The West's largesse continued despite a demographic study in 2005 which revealed that the number showing the Palestinian population in the West Bank and Gaza had been inflated [51] by 50% by the government.

 

Almost all of the new infrastructure [52] in the Palestinian territories from the beginning of the Oslo Peace Process in the 1990s - schools, hospitals, airports - were arranged and paid for by Brussels. As Jihad was once again unleashed with the second Intifada in 2000, Israel stopped its transfer of payments to the Palestinians. So the EU stepped in with another 10 million Euros a month in direct budgetary assistance to the Palestinian Authority. EU Commissioner for External Affairs Chris Patten [53] stated in 2002 that "there is no case for stating that EU money has financed terrorism, has financed the purchase of weapons, or any similar activities."

 

However, a report by the Foundation for the Defence of Democracies [54] later found that: "There is indisputable evidence that PA money has been used to fund terrorist activities." This was confirmed by Fuad Shubaki, who used to serve as the finance chief in the Palestinian security forces.

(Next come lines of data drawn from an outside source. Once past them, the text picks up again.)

AGORA2 Klebsiella pneumoniae NTUH K2044: Exchange and demand reactions
Organism: Klebsiella pneumoniae NTUH K2044
2 reactions.

Boundary reactions, cytoplasm, leaves the system: N-Methyl-2-oxoglutaramate.

Boundary reactions, extracellular, both ways: mucolactone.
## Reaction sequence 73
1) Octanoyl-[acp] <=> [Lipoyl-carrier protein E2]-N6-octanoyl-L-lysine. Octanoyl-[acp] + Lipoyl-carrier protein E2 <=> [Lipoyl-carrier protein E2]-N6-octanoyl-L-lysine + Acyl-carrier protein (R12427, EC 2.3.1.181). Catalysed by lipoyltransferase 1: Lipt1.
2) [Lipoyl-carrier protein E2]-N6-octanoyl-L-lysine <=> Enzyme N6-(dihydrolipoyl)lysine. [Lipoyl-carrier protein E2]-N6-octanoyl-L-lysine + [Fe-S] cluster scaffold protein carrying a [4Fe-4S]2+ cluster + 2 S-Adenosyl-L-methionine + 2 Reduced [2Fe-2S] ferredoxin + 8 H+ <=> Enzyme N6-(dihydrolipoyl)lysine + [Fe-S] cluster scaffold protein + 2 Hydrogen sulfide + 4 Fe2+ + 2 L-Methionine + 2 5'-Deoxyadenosine + 2 Oxidized [2Fe-2S] ferredoxin (R12423, EC 2.8.1.8). Catalysed by lipoyl synthase: Las.
3) From the substrate of step 1: Octanoyl-[acp] <=> [Glycine cleavage system H]-N6-octanoyl-L-lysine. Reaction R12428 (Lipt2), as in step 1 of reaction sequence 48.
4) [Glycine cleavage system H]-N6-octanoyl-L-lysine <=> Dihydrolipoylprotein. Reaction R12424 (Las), as in step 2 of reaction sequence 48.

## Reaction sequence 74
1) L-Tyrosine <=> 3,4-Dihydroxy-L-phenylalanine. L-Tyrosine + Oxygen <=> 3,4-Dihydroxy-L-phenylalanine + H2O (R00731, EC 1.14.18.1). Catalysed by tyrosinase: 106681249. Alternatively: Tetrahydrobiopterin + L-Tyrosine + Oxygen <=> 3,4-Dihydroxy-L-phenylalanine + Dihydrobiopterin + H2O (R01815, EC 1.14.16.2). Catalysed by tyrosine 3-monooxygenase: ple (106690021).
2) 3,4-Dihydroxy-L-phenylalanine <=> Dopamine. 3,4-Dihydroxy-L-phenylalanine <=> Dopamine + CO2 (R02080, EC 4.1.1.28). Catalysed by aromatic-L-amino-acid/L-tryptophan decarboxylase: 106680218, Ddc (106684633).
3) Dopamine <=> L-Noradrenaline. Reaction R02535. No gene of this genome is placed on this step.
4) L-Noradrenaline <=> L-Adrenaline. Reaction R02533. No gene of this genome is placed on this step.

## Reaction sequence 75
1) Dermatan sulfate <=> (GalNAc)2 (GlcA)1 (LIdoA)1 (S)3. Reaction R07820. No gene of this genome is placed on this step.
2) (GalNAc)2 (GlcA)1 (LIdoA)1 (S)3 <=> (GalNAc)2 (GlcA)1 (LIdoA)1 (S)2. G13041 + H2O <=> G13042 + Sulfate (R07821, EC 3.1.6.13). Catalysed by iduronate 2-sulfatase: Ids.
3) (GalNAc)2 (GlcA)1 (LIdoA)1 (S)2 <=> (GalNAc)2 (GlcA)1 (S)2. G13042 + H2O <=> G12336 + L-Iduronic acid (R07822, EC 3.2.1.76). Catalysed by L-iduronidase: Idua.
4) (GalNAc)2 (GlcA)1 (S)2 <=> (GalNAc)2 (GlcA)1 (S)1. Reaction R07823. No gene of this genome is placed on this step.
5) (GalNAc)2 (GlcA)1 (S)1 <=> DWA-2. G13043 + H2O <=> DWA-2 + N-Acetylgalactosamine (R07824, EC 3.2.1.35). Catalysed by hyaluronoglucosaminidase: 106692488.

## Reaction sequence 76
1) D-Glucose 1-phosphate <=> UDP-glucose. Reaction R00289 (UGP), as in step 3 of reaction sequence 46.
2) UDP-glucose <=> Amylose. UDP-glucose + Amylose <=> UDP + Amylose (R00292, EC 2.4.1.11). Catalysed by glycogen synthase: GlyS (106683243).
3) From the substrate of step 1: D-Glucose 1-phosphate <=> ADP-glucose. Reaction R00948. No gene of this genome is placed on this step.
4) ADP-glucose <=> Amylose. Reaction R02421. No gene of this genome is placed on this step.
5) Amylose <=> Starch (R02110, EC 2.4.1.18). Catalysed by 1,4-alpha-glucan branching enzyme: AGBE (106687502).

## Reaction sequence 77
1) 1D-myo-Inositol 1,3,4,5-tetrakisphosphate <=> 1D-myo-Inositol 1,3,4-trisphosphate. 1D-myo-Inositol 1,3,4,5-tetrakisphosphate + H2O <=> 1D-myo-Inositol 1,3,4-trisphosphate + Orthophosphate (R03430, EC 3.1.3.56). Catalysed by inositol polyphosphate 5-phosphatase INPP5A: 5PtaseI (106685863); inositol polyphosphate 5-phosphatase INPP5J/K: 106682244, 106685973.
2) 1D-myo-Inositol 1,3,4-trisphosphate <=> D-myo-Inositol 3,4-bisphosphate. 1D-myo-Inositol 1,3,4-trisphosphate + H2O <=> D-myo-Inositol 3,4-bisphosphate + Orthophosphate (R03427, EC 3.1.3.57). Catalysed by inositol polyphosphate 1-phosphatase: Ipp (106691324).
3) D-myo-Inositol 3,4-bisphosphate <=> 1D-myo-Inositol 3-phosphate. Reaction R04372. No gene of this genome is placed on this step.
4) 1D-myo-Inositol 3-phosphate <=> myo-Inositol. Reaction R01187. No gene of this genome is placed on this step.

## Reaction sequence 78
1) L-Tryptophan <=> 5-Hydroxy-L-tryptophan. Tetrahydrobiopterin + L-Tryptophan + Oxygen <=> 5-Hydroxy-L-tryptophan + Dihydrobiopterin + H2O (R01814, EC 1.14.16.4). Catalysed by tryptophan 5-monooxygenase: Trhn (106682080).
2) 5-Hydroxy-L-tryptophan <=> Serotonin. 5-Hydroxy-L-tryptophan <=> Serotonin + CO2 (R02701, EC 4.1.1.28). Catalysed by aromatic-L-amino-acid/L-tryptophan decarboxylase: 106680218, Ddc.
3) Serotonin <=> N-Acetylserotonin. Reaction R02911. No gene of this genome is placed on this step.
4) N-Acetylserotonin <=> Melatonin. Reaction R03130. No gene of this genome is placed on this step.

## Reaction sequence 79
1) N-Acylsphingosine <=> Galactosylceramide. Reaction R01500. No gene of this genome is placed on this step.
2) Galactosylceramide <=> Sulfatide. 3'-Phosphoadenylyl sulfate + Galactosylceramide <=> Adenosine 3',5'-bisphosphate + Sulfatide (R04017, EC 2.8.2.11). Catalysed by galactosylceramide sulfotransferase: 106692092.
3) New starting compound: 1-Alkyl-2-acylglycerol <=> Galactosyl-1-alkyl-2-acylglycerol. Reaction R10804. No gene of this genome is placed on this step.
4) Galactosyl-1-alkyl-2-acylglycerol <=> Seminolipid. 3'-Phosphoadenylyl sulfate + Galactosyl-1-alkyl-2-acylglycerol <=> Adenosine 3',5'-bisphosphate + Seminolipid (R10805, EC 2.8.2.11). Catalysed by galactosylceramide sulfotransferase: 106692092.

## Reaction sequence 80
1) Choline <=> Choline phosphate. ATP + Choline <=> ADP + Choline phosphate (R01021, EC 2.7.1.32). Catalysed by choline/ethanolamine kinase: 106684266.
2) Choline phosphate <=> CDP-choline. CTP + Choline phosphate <=> Diphosphate + CDP-choline (R01890, EC 2.7.7.15). Catalysed by choline-phosphate cytidylyltransferase: 106683780.
3) CDP-choline <=> Phosphatidylcholine. Reaction R01321. No gene of this genome is placed on this step.
Cardiolipin Biosynthesis CL(18:1(9Z)/18:2(9Z,12Z)/20:2(11Z,14Z)/20:5(5Z,8Z,11Z,14Z,17Z)) (SMP0214870)

Organism: Homo sapiens
Category: Metabolite Pathway / Metabolic

Reactions among these elements
1. Dihydroxyacetone phosphate + NADH => Glycerol 3-phosphate + NAD; enzyme: Glycerol-3-phosphate dehydrogenase [NAD(+)], cytoplasmic (GPD1)
2. Oleoyl-CoA + Glycerol 3-phosphate => Coenzyme A + LysoPA(18:1(9Z)/0:0); enzyme: Glycerol-3-phosphate acyltransferase (GPAM), glycerol-3-phosphate acyltransferase
3. LysoPA(18:1(9Z)/0:0) + Linoleoyl-CoA => PA(18:1(9Z)/18:2(9Z,12Z)) + Coenzyme A; enzyme: 1-Acyl-sn-glycerol-3-phosphate acyltransferase epsilon (AGPAT5)
4. Cytidine triphosphate + PA(18:1(9Z)/18:2(9Z,12Z)) => Pyrophosphate + CDP-DG(18:1(9Z)/18:2(9Z,12Z)); enzyme: Phosphatidate cytidylyltransferase 2 (CDS2)
5. CDP-DG(18:1(9Z)/18:2(9Z,12Z)) + Glycerol 3-phosphate => PGP(18:1(9Z)/18:2(9Z,12Z)) + Cytidine monophosphate; enzyme: CDP-diacylglycerol--glycerol-3-phosphate 3-phosphatidyltransferase, mitochondrial (PGS1)

Proteins
Glycerol-3-phosphate dehydrogenase [NAD(+)], cytoplasmic (GPD1, P21695); 1-Acyl-sn-glycerol-3-phosphate acyltransferase epsilon (AGPAT5, Q9NUQ2); Phosphatidate cytidylyltransferase 2 (CDS2, O95674); CDP-diacylglycerol--glycerol-3-phosphate 3-phosphatidyltransferase, mitochondrial (PGS1, Q32NB8); Phosphatidylglycerophosphatase and protein-tyrosine phosphatase 1 (PTPMT1, Q8WUK0); Cardiolipin synthase (CRLS1, Q9UJA2); Glycerol-3-phosphate acyltransferase

Genes in the diagram
GPAM

Metabolites
CDP-DG(18:1(9Z)/18:2(9Z,12Z)); Coenzyme A; Cytidine monophosphate; Cytidine triphosphate; Dihydroxyacetone phosphate; Glycerol 3-phosphate; Hydrogen Ion; Linoleoyl-CoA; LysoPA(18:1(9Z)/0:0); NAD; NADH; Oleoyl-CoA; PA(18:1(9Z)/18:2(9Z,12Z)); PG(16:0/16:0); PGP(18:1(9Z)/18:2(9Z,12Z)); Phosphate; Pyrophosphate; Water

Description
Cardiolipin (CL) is an important component of the inner mitochondrial membrane where it constitutes about 20% of the total lipid composition. It is essential for the optimal function of numerous enzymes that are involved in mitochondrial energy metabolism (Wikipedia). Cardiolipin biosynthesis occurs mainly in the mitochondria, but there also exists an alternative synthesis route for CDP-diacylglycerol that takes place in the endoplasmic reticulum. This second route may supplement this pathway. All membrane-localized enzymes are coloured dark green in the image. First, dihydroxyacetone phosphate (or glycerone phosphate) from glycolysis is used by the cytosolic enzyme glycerol-3-phosphate dehydrogenase [NAD(+)] to synthesize sn-glycerol 3-phosphate. Second, the mitochondrial outer membrane enzyme glycerol-3-phosphate acyltransferase esterifies an acyl-group to the sn-1 position of sn-glycerol 3-phosphate to form 1-acyl-sn-glycerol 3-phosphate (lysophosphatidic acid or LPA). Third, the enzyme 1-acyl-sn-glycerol-3-phosphate acyltransferase converts LPA into phosphatidic acid (PA or 1,2-diacyl-sn-glycerol 3-phosphate) by esterifying an acyl-group to the sn-2 position of the glycerol backbone. PA is then transferred to the inner mitochondrial membrane to continue cardiolipin synthesis. Fourth, magnesium-dependent phosphatidate cytidylyltransferase catalyzes the conversion of PA into CDP-diacylglycerol. Fifth, CDP-diacylglycerol--glycerol-3-phosphate 3-phosphatidyltransferase synthesizes phosphatidylglycerophosphate (PGP). Sixth, phosphatidylglycerophosphatase and protein-tyrosine phosphatase dephosphorylates PGP to form phosphatidylglycerol (PG). Last, cardiolipin synthase catalyzes the synthesis of cardiolipin by transferring a phosphatidyl group from a second CDP-diacylglycerol to PG. It requires a divalent metal cation cofactor.

References
PMID 16678169, PMID 21173190, PMID 22409430, PMID 18238778, PMID 16460752, PMID 24549054, PMID 7772607, PMID 14702039, PMID 17974005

According to him, former Palestinian Authority chairman Yasser Arafat [55] ordered millions of dollars, taken from international aid funds, tax money transferred by Israel and from Arab countries, to be used to purchase weapons and ammunition, including the 50 tons of armaments on board the ship Karine A. The transaction was coordinated between the PA, Hizballah in Lebanon and the Iranian Revolutionary Guards.

 

In May 2006, Mahmoud Abbas - President of the Palestinian Authority after Arafat's death in November 2004 and a leading politician in Fatah - talked to the European Parliament about the peace process. At the same time, the al-Aksa Martyrs Brigades, the armed wing of Fatah, threatened to strike [56] at US and European economic and civilian interests in response to international sanctions on the PA. Financial support evokes no gratitude in the Palestinians. However, they will threaten you with violence if aid is not forthcoming. This is plainly extortion.

 

This shakedown corresponds to the Muslims' view of the Jizya, the tributary tax paid by non-Muslims in exchange for not being killed. Documents from the Euro-Arab Dialogue frequently mention about "financial assistance" from the EU to Arab countries. Bat Ye'or points out that some of this Jizya tax is extracted from Europeans without their awareness.